## Exercise inputs

Aeromonas veronii HD6454

Carbohydrate-active enzymes of this genome, by CAZy family (locus or protein name [GenBank protein]).
Taxonomy ID: 654
Lineage: cellular organisms; Bacteria; Pseudomonadati; Pseudomonadota; Gammaproteobacteria; Aeromonadales; Aeromonadaceae; Aeromonas
Glycoside Hydrolases (GH) in 44 proteins; GlycosylTransferases (GT) in 33 proteins; Carbohydrate Esterases (CE) in 4 proteins; Auxiliary Activitys (AA) in 1 proteins; Carbohydrate-Binding Modules (CBM) in 19 proteins

GH1 (2): KW556_16245 [UWH26915.1]; KW556_10175 [UWH29982.1]
GH2 (2): KW556_00705 [UWH28326.1]; KW556_22500 (EbgA) [UWH28030.1]
GH4 (1): KW556_16260 [UWH26918.1]
GH5 (1): KW556_02935 [UWH28716.1]
GH9 (1): KW556_06330 [UWH30345.1]
GH13 (5): KW556_20780 (TreC) [UWH27724.1]; KW556_16840 [UWH27025.1]; KW556_20665 [UWH27707.1]; KW556_05785 [UWH29224.1]; KW556_11925 [UWH30407.1]
GH18+CBM5+CBM5 (2): KW556_05070 [UWH29100.1]; KW556_05060 [UWH29098.1]
GH18+CBM5+CBM73 (1): KW556_23040 [UWH28124.1]
GH19+CBM5 (1): KW556_11195 [UWH30157.1]
GH20 (2): KW556_06320 [UWH29304.1]; KW556_07925 [UWH29593.1]
GH23 (7): KW556_13545 (MltF) [UWH26431.1]; KW556_03555 (MltC) [UWH28828.1]; KW556_02170 [UWH30304.1]; KW556_04675 [UWH29024.1]; KW556_21590 [UWH30506.1]; KW556_07440 [UWH30359.1]; KW556_08070 [UWH29618.1]
GH23+CBM50+CBM50+CBM50 (1): KW556_14730 [UWH26648.1]
GH32 (1): KW556_15095 [UWH26711.1]
GH36 (1): KW556_11790 [UWH30262.1]
GH38 (1): KW556_10315 (MngB) [UWH30003.1]
GH73 (1): KW556_08280 (FlgJ) [UWH29658.1]
GH77 (1): KW556_03980 (MalQ) [UWH28895.1]
GH84 (1): KW556_07695 [UWH29547.1]
GH102 (1): KW556_11890 (MltA) [UWH26132.1]
GH103 (2): KW556_05295 (MltB) [UWH29135.1]; KW556_07985 (MltB) [UWH29604.1]
GH108 (1): KW556_10640 [UWH30059.1]
GHnc (2): KW556_19930 [UWH30487.1]; KW556_11640 (MltG) [UWH30235.1]
GT1 (1): KW556_19385 [UWH27472.1]
GT2 (4): KW556_16825 [UWH27022.1]; KW556_12300 [UWH26202.1]; KW556_22675 [UWH28059.1]; KW556_03360 (PgaC) [UWH28791.1]
GT4 (5): KW556_00435 [UWH28278.1]; KW556_15330 [UWH26745.1]; KW556_00410 [UWH28273.1]; KW556_12310 [UWH26204.1]; KW556_02930 [UWH30314.1]
GT4+CE4 (1): KW556_00415 [UWH28274.1]
GT5 (1): KW556_03200 (GlgA) [UWH28761.1]
GT8 (1): KW556_02955 [UWH28720.1]
GT9 (4): KW556_22670 (WaaF) [UWH28058.1]; KW556_00430 [UWH28277.1]; KW556_22680 [UWH28060.1]; KW556_00215 [UWH28241.1]
GT19 (1): KW556_17105 (LpxB) [UWH27075.1]
GT25 (1): KW556_00425 [UWH28276.1]
GT26 (1): KW556_02940 [UWH28717.1]
GT28 (1): KW556_02220 (MurG) [UWH28593.1]
GT30 (1): KW556_22665 (WaaA) [UWH28057.1]
GT35 (1): KW556_10210 [UWH29988.1]
GT51 (4): KW556_04130 (MrcB) [UWH28924.1]; KW556_05670 [UWH29201.1]; KW556_08605 (PbpC) [UWH29718.1]; KW556_10935 (MtgA) [UWH30109.1]
GT104 (1): KW556_05475 (EarP) [UWH29169.1]
GT119 (2): KW556_02215 (FtsW) [UWH28592.1]; KW556_05300 (RodA) [UWH29136.1]
GT121 (1): KW556_00420 [UWH28275.1]
GTnc (2): KW556_16835 [UWH27024.1]; KW556_15345 (fragment) [UWH26748.1]
CE4+GH153 (1): KW556_03355 (PgaB) [UWH28790.1]
CE9 (1): KW556_07910 (NagA) [UWH29590.1]
CE11 (1): KW556_02245 (LpxC) [UWH28598.1]
AA10+CBM73 (1): KW556_03305 (GbpA) [UWH28780.1]
CBM5 (1): KW556_11850 [UWH30273.1]
CBM5+CBM5 (1): KW556_05075 [UWH30333.1]
CBM34+GH13 (1): KW556_00745 (MalZ) [UWH28334.1]
CBM48+GH13 (3): KW556_12860 (GlgX) [UWH26300.1]; KW556_03970 (GlgX) [UWH28893.1]; KW556_03975 (GlgB) [UWH28894.1]
CBM50 (1): KW556_22200 [UWH27971.1]
CBM50+CBM50 (2): KW556_19060 [UWH27414.1]; KW556_04490 [UWH28992.1]
CBM73+GH18+CBM5 (1): KW556_05110 [UWH30334.1]
CBMnc (1): KW556_00145 [UWH28229.1]
Organism: Dioscorea dumetorum
Source: MapMan bin assignment (PLAZA 5.0)

Genes assigned to this bin (1):
- DDU002G0467

MapMan bin: RNA processing > pre-mRNA splicing > spliceosome-associated non-snRNP MOS4-associated complex (MAC) > associated components > component SYF2
Identifier: 16.2.5.2.7
Parent terms: is a RNA processing > pre-mRNA splicing > spliceosome-associated non-snRNP MOS4-associated complex (MAC) > associated components
A KEGG organism pathway
Organism: Nissabacter sp. SGAir0207 (Prokaryotes > Bacteria > Enterobacteria > Nissabacter)

Reaction sequence 1:
1. L-Glutamate => L-Glutamyl-tRNA(Glu). tRNA(Glu) + L-Glutamate + ATP <=> L-Glutamyl-tRNA(Glu) + Diphosphate + AMP (R05578, EC 6.1.1.17). Catalysed by glutamyl-tRNA synthetase: C1N62_04550.
2. L-Glutamyl-tRNA(Glu) => (S)-4-Amino-5-oxopentanoate. L-Glutamyl-tRNA(Glu) + NADPH + H+ <=> (S)-4-Amino-5-oxopentanoate + tRNA(Glu) + NADP+ (R04109, EC 1.2.1.70). Catalysed by glutamyl-tRNA reductase: C1N62_07445.
3. (S)-4-Amino-5-oxopentanoate => 5-Aminolevulinate. 5-Aminolevulinate <=> (S)-4-Amino-5-oxopentanoate (R02272, EC 5.4.3.8). Catalysed by glutamate-1-semialdehyde 2,1-aminomutase: hemL (C1N62_13970).
4. 5-Aminolevulinate => Porphobilinogen. 2 5-Aminolevulinate <=> Porphobilinogen + 2 H2O (R00036, EC 4.2.1.24). Catalysed by porphobilinogen synthase: C1N62_16180.
5. Porphobilinogen => Hydroxymethylbilane. 4 Porphobilinogen + H2O <=> Hydroxymethylbilane + 4 Ammonia (R00084, EC 2.5.1.61). Catalysed by hydroxymethylbilane synthase: C1N62_16500.
6. Hydroxymethylbilane => Uroporphyrinogen III. Hydroxymethylbilane <=> Uroporphyrinogen III + H2O (R03165, EC 4.2.1.75). Catalysed by uroporphyrinogen-III synthase: C1N62_16505.
7. Uroporphyrinogen III => Coproporphyrinogen III. Uroporphyrinogen III <=> Coproporphyrinogen III + 4 CO2 (R03197, EC 4.1.1.37). Catalysed by uroporphyrinogen decarboxylase: C1N62_15960.
8. Coproporphyrinogen III => Protoporphyrinogen IX. Coproporphyrinogen III + Oxygen <=> Protoporphyrinogen IX + 2 CO2 + 2 H2O (R03220, EC 1.3.3.3). Catalysed by coproporphyrinogen III oxidase: C1N62_04370. Alternatively: Coproporphyrinogen III + 2 S-Adenosyl-L-methionine <=> Protoporphyrinogen IX + 2 CO2 + 2 L-Methionine + 2 5'-Deoxyadenosine (R06895, EC 1.3.98.3). Catalysed by oxygen-independent coproporphyrinogen III oxidase: hemN (C1N62_17285).
9. Protoporphyrinogen IX => Protoporphyrin. Protoporphyrinogen IX + 3 Quinone <=> Protoporphyrin + 3 Hydroquinone (R09489, EC 1.3.5.3). Catalysed by menaquinone-dependent protoporphyrinogen oxidase: C1N62_16130.
10. Protoporphyrin => Heme. Protoporphyrin + Fe2+ <=> Heme + 2 H+ (R00310, EC 4.98.1.1). Catalysed by protoporphyrin/coproporphyrin ferrochelatase: C1N62_12590.

Reaction sequence 2:
1. L-Glutamyl-tRNA(Glu) => (S)-4-Amino-5-oxopentanoate. Reaction R04109 (C1N62_07445), as in step 2 of reaction sequence 1.
2. (S)-4-Amino-5-oxopentanoate => 5-Aminolevulinate. Reaction R02272 (hemL), as in step 3 of reaction sequence 1.
3. 5-Aminolevulinate => Porphobilinogen. Reaction R00036 (C1N62_16180), as in step 4 of reaction sequence 1.
4. Porphobilinogen => Hydroxymethylbilane. Reaction R00084 (C1N62_16500), as in step 5 of reaction sequence 1.
5. Hydroxymethylbilane => Uroporphyrinogen III. Reaction R03165 (C1N62_16505), as in step 6 of reaction sequence 1.
6. Uroporphyrinogen III => Precorrin 2. 2 S-Adenosyl-L-methionine + Uroporphyrinogen III <=> 2 S-Adenosyl-L-homocysteine + Precorrin 2 (R03194, EC 2.1.1.107). Catalysed by uroporphyrin-III C-methyltransferase / precorrin-2 dehydrogenase / sirohydrochlorin ferrochelatase: cobA (C1N62_13855), cobA (C1N62_02675); uroporphyrin-III C-methyltransferase: cobA (C1N62_07165); uroporphyrin-III C-methyltransferase: C1N62_16510.
7. Precorrin 2 => Sirohydrochlorin. Precorrin 2 + NAD+ <=> Sirohydrochlorin + NADH + H+ (R03947, EC 1.3.1.76). Catalysed by uroporphyrin-III C-methyltransferase / precorrin-2 dehydrogenase / sirohydrochlorin ferrochelatase: cobA.
8. Sirohydrochlorin => Siroheme. Siroheme + 2 H+ <=> Fe2+ + Sirohydrochlorin (R02864, EC 4.99.1.4). Catalysed by uroporphyrin-III C-methyltransferase / precorrin-2 dehydrogenase / sirohydrochlorin ferrochelatase: cobA.

Further reactions:
- Cob(II)yrinate a,c diamide => Adenosyl cobyrinate a,c diamide. 2 ATP + 2 Cob(II)yrinate a,c diamide + [Reduced NADPH---hemoprotein reductase] <=> 2 Triphosphate + 2 Adenosyl cobyrinate a,c diamide + [Oxidized NADPH---hemoprotein reductase] (R12184, EC 2.5.1.17). Catalysed by cob(I)alamin adenosyltransferase: cobO (C1N62_08895).
- Dimethylbenzimidazole => N1-(5-Phospho-alpha-D-ribosyl)-5,6-dimethylbenzimidazole. Nicotinate D-ribonucleotide + Dimethylbenzimidazole <=> Nicotinate + N1-(5-Phospho-alpha-D-ribosyl)-5,6-dimethylbenzimidazole + H+ (R04148, EC 2.4.2.21). Catalysed by nicotinate-nucleotide--dimethylbenzimidazole phosphoribosyltransferase: cobT (C1N62_08900).
- Adenosine-GDP-cobinamide + alpha-Ribazole => Cobamide coenzyme. Cobamide coenzyme + GMP <=> Adenosine-GDP-cobinamide + alpha-Ribazole (R05223, EC 2.7.8.26). Catalysed by adenosylcobinamide-GDP ribazoletransferase: cobS (C1N62_08905).
- Coproporphyrin III => Fe-coproporphyrin III. Fe-coproporphyrin III + 2 H+ <=> Coproporphyrin III + Fe2+ (R11329, EC 4.99.1.9). Catalysed by protoporphyrin/coproporphyrin ferrochelatase: C1N62_12590.
- Cob(I)yrinate a,c diamide => Adenosyl cobyrinate a,c diamide. Cob(I)yrinate a,c diamide + ATP <=> Adenosyl cobyrinate a,c diamide + Triphosphate (R05220, EC 2.5.1.17). Catalysed by cob(I)alamin adenosyltransferase: cobO.
- Uroporphyrinogen I => Coproporphyrinogen I. Uroporphyrinogen I <=> Coproporphyrinogen I + 4 CO2 (R04972, EC 4.1.1.37). Catalysed by uroporphyrinogen decarboxylase: C1N62_15960.
- Fe2+ => Fe3+. Oxygen + 4 Fe2+ + 4 H+ <=> 4 Fe3+ + 2 H2O (R00078, EC 1.16.3.1). Catalysed by bacterioferritin: C1N62_01260.
- Heme => Heme O. Heme + H2O + trans,trans-Farnesyl diphosphate <=> Heme O + Diphosphate (R07411, EC 2.5.1.141). Catalysed by heme o synthase: C1N62_12835.
- Cob(I)alamin => Cobamide coenzyme. ATP + Cob(I)alamin <=> Triphosphate + Cobamide coenzyme (R01492, EC 2.5.1.17). Catalysed by cob(I)alamin adenosyltransferase: cobO.
- Cobinamide => Adenosyl cobinamide. ATP + Cobinamide <=> Triphosphate + Adenosyl cobinamide (R07268, EC 2.5.1.17). Catalysed by cob(I)alamin adenosyltransferase: cobO.

This pathway is Porphyrin metabolism - Nissabacter sp. SGAir0207.
KEGG pathway nig00860
Class: Metabolism > Metabolism of cofactors and vitamins

Modules complete in this genome:
- Heme biosynthesis, plants and bacteria, glutamate => heme (M00121)
- Siroheme biosynthesis, glutamyl-tRNA => siroheme (M00846)
Gut microbiome atlas model msp_0830: Metabolism of xenobiotics by cytochrome P450
Organism: unclassified Rhodospirillaceae (metagenomic species pangenome msp_0830)
18 reactions.
The model file names no subsystems; reactions are grouped by the subsystem or pathway that their identifiers have in BiGG, VMH, KEGG or MetaCyc.

1. 2,2-Dichloroacetaldehyde:glutathione R-transferase (rxn04894), EC 2.5.1.18
   S-(2,2-Dichloro-1-hydroxy)ethyl glutathione => GSH + 2,2-Dichloroacetaldehyde  (cytosol)

2. RX:glutathione R-transferase (rxn04809), EC 2.5.1.18
   GSH + (1R,2S)-Naphthalene epoxide => (1R)-Hydroxy-(2R)-glutathionyl-1,2-dihydronaphthalene  (cytosol)

3. RX:glutathione R-transferase (rxn04810), EC 2.5.1.18
   GSH + (1S,2R)-Naphthalene epoxide => (1R)-Glutathionyl-(2R)-hydroxy-1,2-dihydronaphthalene  (cytosol)

4. RX:glutathione R-transferase (rxn04811), EC 2.5.1.18
   GSH + (1S,2R)-Naphthalene epoxide => (1S)-Hydroxy-(2S)-glutathionyl-1,2-dihydronaphthalene  (cytosol)

5. 1-Nitronaphthalene-7,8-oxide:glutathione R-transferase (rxn04830), EC 2.5.1.18
   GSH + 1-Nitronaphthalene-7,8-oxide => 1-Nitro-7-hydroxy-8-glutathionyl-7,8-dihydronaphthalene  (cytosol)

6. 1-Nitronaphthalene-7,8-oxide:glutathione R-transferase (rxn04831), EC 2.5.1.18
   GSH + 1-Nitronaphthalene-7,8-oxide => 1-Nitro-7-glutathionyl-8-hydroxy-7,8-dihydronaphthalene  (cytosol)

7. 1-Nitronaphthalene-5,6-oxide:glutathione R-transferase (rxn04832), EC 2.5.1.18
   GSH + 1-Nitronaphthalene-5,6-oxide => 1-Nitro-5-hydroxy-6-glutathionyl-5,6-dihydronaphthalene  (cytosol)

8. 1-Nitronaphthalene-5,6-oxide:glutathione R-transferase (rxn04833), EC 2.5.1.18
   GSH + 1-Nitronaphthalene-5,6-oxide => 1-Nitro-5-glutathionyl-6-hydroxy-5,6-dihydronaphthalene  (cytosol)

9. Bromobenzene-3,4-oxide:glutathione R-transferase (rxn04872), EC 2.5.1.18
   GSH + Bromobenzene-3,4-oxide <=> 3,4-Dihydro-3-hydroxy-4-S-glutathionyl bromobenzene  (cytosol)

10. Bromobenzene-2,3-oxide:glutathione R-transferase (rxn04873), EC 2.5.1.18
   GSH + Bromobenzene-2,3-oxide <=> 2,3-Dihydro-2-S-glutathionyl-3-hydroxy bromobenzene  (cytosol)

11. Benzo[a]pyrene-4,5-oxide:glutathione R-transferase (rxn04886), EC 2.5.1.18
   GSH + Benzo[a]pyrene-4,5-oxide => 4,5-Dihydro-4-hydroxy-5-S-glutathionyl-benzo[a]pyrene  (cytosol)

12. Benzo[a]pyrene-7,8-diol:glutathione R-transferase (rxn04887), EC 2.5.1.18
   GSH + Benzo[a]pyrene-7,8-diol <=> H2O + 7,8-Dihydro-7-hydroxy-8-S-glutathionyl-benzo[a]pyrene  (cytosol)

13. 1,1-Dichloroethylene epoxide:glutathione R-transferase (rxn04895), EC 2.5.1.18
   GSH + 2,2-Dichlorooxirane <=> H+ + Cl- + 2-(S-Glutathionyl)acetyl chloride  (cytosol)

14. Chloroacetyl chloride:glutathione R-transferase (rxn04896), EC 2.5.1.18
   GSH + Chloroacetyl chloride <=> H+ + Cl- + S-(2-Chloroacetyl)glutathione  (cytosol)

15. Trichloroethene:glutathione R-transferase (rxn04903), EC 2.5.1.18
   GSH + TCE <=> H+ + Cl- + DCVG  (cytosol)

16. 2-(S-Glutathionyl)acetyl chloride:glutathione R-transferase (rxn07181), EC 2.5.1.18
   GSH + 2-(S-Glutathionyl)acetyl chloride <=> H+ + Cl- + 2-(S-Glutathionyl)acetyl glutathione  (cytosol)

17. 1,2-Dibromoethane:glutathione R-transferase (rxn04916), EC 2.5.1.18
   GSH + 1,2-Dibromoethane <=> H+ + 2 HBr + Glutathione episulfonium ion  (cytosol)

18. 2-Bromoacetaldehyde:glutathione R-transferase (rxn04919), EC 2.5.1.18
   GSH + 2-Bromoacetaldehyde <=> H+ + HBr + S-(Formylmethyl)glutathione  (cytosol)
Methane metabolism
- H2O + D-fructose-1,6-bisphosphate -> Phosphate + D-fructose-6-phosphate in the cytosol. D-Fructose-1,6-bisphosphate 1-phosphohydrolase (EC 3.1.3.11), encoded by QI37_RS07770.
- D-fructose-1,6-bisphosphate <-> Glycerone-phosphate + Glyceraldehyde3-phosphate in the cytosol. D-fructose-1,6-bisphosphate D-glyceraldehyde-3-phosphate-lyase (glycerone-phosphate-forming) (EC 4.1.2.13), encoded by QI37_RS08950.

Cyanoamino acid metabolism
- L-Glutamate + L-3-Cyanoalanine <-> H2O + gamma-Glutamyl-beta-cyanoalanine in the cytosol. (5-Glutamyl)-peptide:amino-acid 5-glutamyltransferase (EC 2.3.2.2), encoded by QI37_RS02200.

Transport, Outer Membrane Porin
- Nicotinamide ribonucleotide [extracellular space] <-> Nicotinamide ribonucleotide [cytosol]. NMN permease, encoded by QI37_RS06405 and QI37_RS09475 and QI37_RS06330 and QI37_RS07160.
- K+ [extracellular space] <-> K+ [cytosol]. Potassium uptake (EC 1.A.1.-.-), encoded by QI37_RS05195.

glycerol degradation I
- Glycerol [cytosol] <-> Glycerol [extracellular space]. glycerol transport in/out via diffusion reversible, encoded by QI37_RS05205.

Teichoic acid biosynthesis
- Isopentenyldiphosphate + all-trans-Hexaprenyl diphosphate -> PPi + H+ + all-trans-Heptaprenyl diphosphate in the cytosol. trans-hexaprenyltranstransferase (EC 2.5.1.-, 2.5.1.30), encoded by QI37_RS00730.

superpathway of phospholipid biosynthesis I (bacteria)
- Glycerol-3-phosphate + strcoa -> CoA + 1-octadecanoyl-sn-glycerol 3-phosphate in the cytosol. acyl-CoA:sn-glycerol-3-phosphate 1-O-acyltransferase (EC 2.3.1.15), encoded by QI37_RS09435 and QI37_RS08915.

Carbon fixation in photosynthetic organisms
- Sedoheptulose 1,7-bisphosphate <-> Glycerone-phosphate + D-Erythrose4-phosphate in the cytosol. Sedoheptulose 1,7-bisphosphate D-glyceraldehyde-3-phosphate-lyase (EC 4.1.2.-, 4.1.2.13), encoded by QI37_RS08950.
- D-fructose-6-phosphate + Glyceraldehyde3-phosphate <-> D-Xylulose5-phosphate + D-Erythrose4-phosphate in the cytosol. D-Fructose 6-phosphate:D-glyceraldehyde-3-phosphate glycolaldehyde transferase (EC 2.2.1.1), encoded by QI37_RS08930.

Aminobenzoate degradation
- H2O + Benzamide -> NH3 + Benzoate in the cytosol. Acylamide aminohydrolase (EC 3.5.1.4), encoded by QI37_RS08705.

Lipoic acid metabolism
- ATP + Lipoate <-> PPi + Lipoyl-AMP in the cytosol. ATP:lipoate adenylyltransferase (EC 2.7.7.63), encoded by QI37_RS00145.

superoxide radicals degradation
- 2 H+ + 2 O2- -> O2 + H2O2 in the cytosol. Superoxide:superoxide oxidoreductase (EC 1.15.1.1), encoded by QI37_RS05495 or QI37_RS04515.

superpathway of chorismate metabolism
- H2O + GTP -> Formate + H+ + 7,8-Dihydroneopterin 3'-triphosphate in the cytosol. GTP 7,8-8,9-dihydrolase (EC 3.5.4.16), encoded by QI37_RS01235.
- 1-4-Dihydroxy-2-naphthoate + Farnesylfarnesylgeraniol -> CO2 + PPi + 2-Demethylmenaquinol 8 in the cytosol. 1,4-dihydroxy-2-naphthoate octaprenyltransferase (EC 2.5.1.74), no gene assigned.

Nitrogen metabolism
- H+ + H2CO3 <-> H2O + CO2 in the cytosol. carbonate hydro-lyase (carbon-dioxide-forming) (EC 4.2.1.1), encoded by QI37_RS09605 and QI37_RS01210.

Galactose metabolism
- UDP-glucose <-> UDP-galactose in the cytosol. UDPglucose 4-epimerase (EC 5.1.3.2), encoded by QI37_RS02640.
- H2O + Melitose -> D-Fructose + Melibiose in the cytosol. Raffinose fructohydrolase (EC 3.2.1.26), encoded by QI37_RS07670.

Citric Acid Cycle
- Fumarate + Menaquinol 8 <-> Succinate + Menaquinone 8 in the cytosol. fumarate reductase (EC 1.3.99.1), encoded by QI37_RS05465 or (QI37_RS05470 and QI37_RS05475) or (QI37_RS05460 and QI37_RS05465).
- Fumarate + 2-Demethylmenaquinol 8 <-> Succinate + 2-Demethylmenaquinone 8 in the cytosol. fumarate reductase (EC 1.3.99.1), encoded by QI37_RS05465 or (QI37_RS05470 and QI37_RS05475) or (QI37_RS05460 and QI37_RS05465).

Oxidoreduction of electron transfer metabolites
- NADH [cytosol] + 4.5 H+ [cytosol] + Ubiquinone-8 [cytosol] <-> NAD [cytosol] + 3.5 H+ [extracellular space] + Ubiquinol-8 [cytosol]. NADH dehydrogenase (ubiquinone-8 & 3.5 protons) (EC 1.6.5.3), encoded by QI37_RS05685 and QI37_RS05695 and QI37_RS05650 and QI37_RS05655 and QI37_RS05675 and QI37_RS05680 and QI37_RS05645 and QI37_RS05660 and QI37_RS05700 and QI37_RS05635 and QI37_RS05690 and QI37_RS05665 and QI37_RS05670 and QI37_RS05640.

rubber biosynthesis
- Isopentenyldiphosphate + Farnesyldiphosphate -> PPi + H+ + trans,trans,cis-Geranylgeranyl diphosphate in the cytosol. Farnesyl diphosphate:Isopentenyl diphosphate farnesyl cistransferase (EC 2.5.1.-), encoded by QI37_RS07405.

Lipids
- NADH + H+ + (2E)-Hexadecenoyl-CoA -> NAD + Palmitoyl-CoA in the cytosol. acyl-CoA dehydrogenase (hexadecanoyl-CoA), encoded by QI37_RS08460.

heterolactic fermentation
- NAD + 6-Phospho-D-gluconate <-> NADH + CO2 + D-Ribulose5-phosphate in the cytosol. rxn11040 (EC 1.1.1.343, 1.1.1.44), encoded by QI37_RS05620.

ATP biosynthesis
- ADP [cytosol] + Phosphate [cytosol] + 4 H+ [extracellular space] <-> H2O [cytosol] + ATP [cytosol] + 3 H+ [cytosol]. F(1)-ATPase (EC 3.6.3.14, 7.1.2.2), encoded by QI37_RS05525 and QI37_RS05515 and QI37_RS05520 and QI37_RS05510 and QI37_RS05530.

D-Alanine metabolism
- L-Alanine <-> D-Alanine in the cytosol. alanine racemase (EC 5.1.1.1), encoded by QI37_RS09310.
- ATP + 2 D-Alanine -> ADP + Phosphate + H+ + Ala-Ala in the cytosol. D-AlanineD-Alanine ligase (ADP-forming) (EC 6.3.2.4), no gene assigned.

## Work task
Print the records verbatim, stopping after the "GH103 (2): KW556_05295" line.

## Task answer
Aeromonas veronii HD6454

Carbohydrate-active enzymes of this genome, by CAZy family (locus or protein name [GenBank protein]).
Taxonomy ID: 654
Lineage: cellular organisms; Bacteria; Pseudomonadati; Pseudomonadota; Gammaproteobacteria; Aeromonadales; Aeromonadaceae; Aeromonas
Glycoside Hydrolases (GH) in 44 proteins; GlycosylTransferases (GT) in 33 proteins; Carbohydrate Esterases (CE) in 4 proteins; Auxiliary Activitys (AA) in 1 proteins; Carbohydrate-Binding Modules (CBM) in 19 proteins

GH1 (2): KW556_16245 [UWH26915.1]; KW556_10175 [UWH29982.1]
GH2 (2): KW556_00705 [UWH28326.1]; KW556_22500 (EbgA) [UWH28030.1]
GH4 (1): KW556_16260 [UWH26918.1]
GH5 (1): KW556_02935 [UWH28716.1]
GH9 (1): KW556_06330 [UWH30345.1]
GH13 (5): KW556_20780 (TreC) [UWH27724.1]; KW556_16840 [UWH27025.1]; KW556_20665 [UWH27707.1]; KW556_05785 [UWH29224.1]; KW556_11925 [UWH30407.1]
GH18+CBM5+CBM5 (2): KW556_05070 [UWH29100.1]; KW556_05060 [UWH29098.1]
GH18+CBM5+CBM73 (1): KW556_23040 [UWH28124.1]
GH19+CBM5 (1): KW556_11195 [UWH30157.1]
GH20 (2): KW556_06320 [UWH29304.1]; KW556_07925 [UWH29593.1]
GH23 (7): KW556_13545 (MltF) [UWH26431.1]; KW556_03555 (MltC) [UWH28828.1]; KW556_02170 [UWH30304.1]; KW556_04675 [UWH29024.1]; KW556_21590 [UWH30506.1]; KW556_07440 [UWH30359.1]; KW556_08070 [UWH29618.1]
GH23+CBM50+CBM50+CBM50 (1): KW556_14730 [UWH26648.1]
GH32 (1): KW556_15095 [UWH26711.1]
GH36 (1): KW556_11790 [UWH30262.1]
GH38 (1): KW556_10315 (MngB) [UWH30003.1]
GH73 (1): KW556_08280 (FlgJ) [UWH29658.1]
GH77 (1): KW556_03980 (MalQ) [UWH28895.1]
GH84 (1): KW556_07695 [UWH29547.1]
GH102 (1): KW556_11890 (MltA) [UWH26132.1]
GH103 (2): KW556_05295 (MltB) [UWH29135.1]; KW556_07985 (MltB) [UWH29604.1]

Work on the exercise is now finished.